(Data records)
One subsystem of Gut microbiome atlas model msp_0014, a genome-scale metabolic model of Eisenbergiella tayi (metagenomic species pangenome msp_0014): 11 reactions.
The model file names no subsystems; reactions are grouped by the subsystem or pathway that their identifiers have in BiGG, VMH, KEGG or MetaCyc.

1. Acetyl-CoA:acetyl-CoA C-acetyltransferase, EC 2.3.1.16, 2.3.1.9
   CoA + Acetoacetyl-CoA -> 2 Acetyl-CoA  (cytosol)

2. Palmitoyl-CoA:oxygen 2-oxidoreductase, EC 1.3.3.6, 1.3.99.3, 1.3.99.13, 1.3.99.-
   FADH2 + (2E)-Hexadecenoyl-CoA -> FAD + Palmitoyl-CoA  (cytosol)

3. (S)-3-Hydroxybutanoyl-CoA hydro-lyase, EC 4.2.1.17
   (S)-3-Hydroxybutyryl-CoA <-> H2O + Crotonyl-CoA  (cytosol)

4. Butanoyl-CoA:oxygen 2-oxidoreductase, EC 1.3.3.6, 1.3.99.2, 1.3.99.3, 1.3.99.-
   Crotonyl-CoA + FADH2 -> FAD + Butyryl-CoA  (cytosol)

5. Octanoyl-CoA:oxygen 2-oxidoreductase, EC 1.3.3.6, 1.3.99.3, 1.3.99.13, 1.3.99.-
   FADH2 + (2E)-Octenoyl-CoA -> FAD + Octanoyl-CoA  (cytosol)

6. Lauroyl-CoA:(acceptor) 2,3-oxidoreductase, EC 1.3.3.6, 1.3.99.3, 1.3.99.13, 1.3.99.-
   FADH2 + (2E)-Dodecenoyl-CoA -> FAD + Lauroyl-CoA  (cytosol)

7. Tetradecanoyl-CoA:(acceptor) 2,3-oxidoreductase, EC 1.3.3.6, 1.3.99.3, 1.3.99.13, 1.3.99.-
   FADH2 + (2E)-Tetradecenoyl-CoA -> FAD + Myristoyl-CoA  (cytosol)

8. Hexanoyl-CoA:(acceptor) 2,3-oxidoreductase, EC 1.3.3.6, 1.3.99.2, 1.3.99.3, 1.3.99.13, 1.3.99.-
   FADH2 + (2E)-Hexenoyl-CoA -> FAD + Hexanoyl-CoA  (cytosol)

9. Decanoyl-CoA:(acceptor) 2,3-oxidoreductase, EC 1.3.3.6, 1.3.99.3, 1.3.99.13, 1.3.99.-
   FADH2 + (2E)-Decenoyl-CoA -> FAD + Decanoyl-CoA  (cytosol)

10. primary_alcohol:NAD+ oxidoreductase, EC 1.1.1.1, 1.1.1.71
   NADH + H+ + RCHO -> NAD + 1-Alcohol  (cytosol)

11. Rubredoxin:NAD+ oxidoreductase, EC 1.18.1.1, 1.18.1.4
   NAD + Reduced rubredoxin <-> NADH + H+ + Oxidized rubredoxin  (cytosol)

Subsystem: Fatty Acid Degradation
One subsystem of Path2Models BMID000000140897, a genome-scale metabolic model of Staphylococcus aureus subsp. aureus USA300_FPR3757: 1 reaction and 1 gene.
The model assigns no subsystems; reactions are grouped by the KEGG pathway of their KEGG reaction. Arrows are two-way because the pipeline did not curate directions.

reaction | equation | compartment | EC | gene rule | PMID
FMNH2:NAD+ oxidoreductase | 2 H(+) + NADH(2-) + flavin mononucleotide <=> FMNH2 + NAD(+) | intracellular | 1.5.1.-, 1.5.1.29, 1.5.1.39, 1.5.1.41, 1.5.1.42 | SAUSA300_0340 | -

Subsystem: Biosynthesis of type II polyketide products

* ASSIGNED TASK: Copy out the lines above that hold the string "reactions".

* REPLY:
One subsystem of Gut microbiome atlas model msp_0014, a genome-scale metabolic model of Eisenbergiella tayi (metagenomic species pangenome msp_0014): 11 reactions.
The model file names no subsystems; reactions are grouped by the subsystem or pathway that their identifiers have in BiGG, VMH, KEGG or MetaCyc.
The model assigns no subsystems; reactions are grouped by the KEGG pathway of their KEGG reaction. Arrows are two-way because the pipeline did not curate directions.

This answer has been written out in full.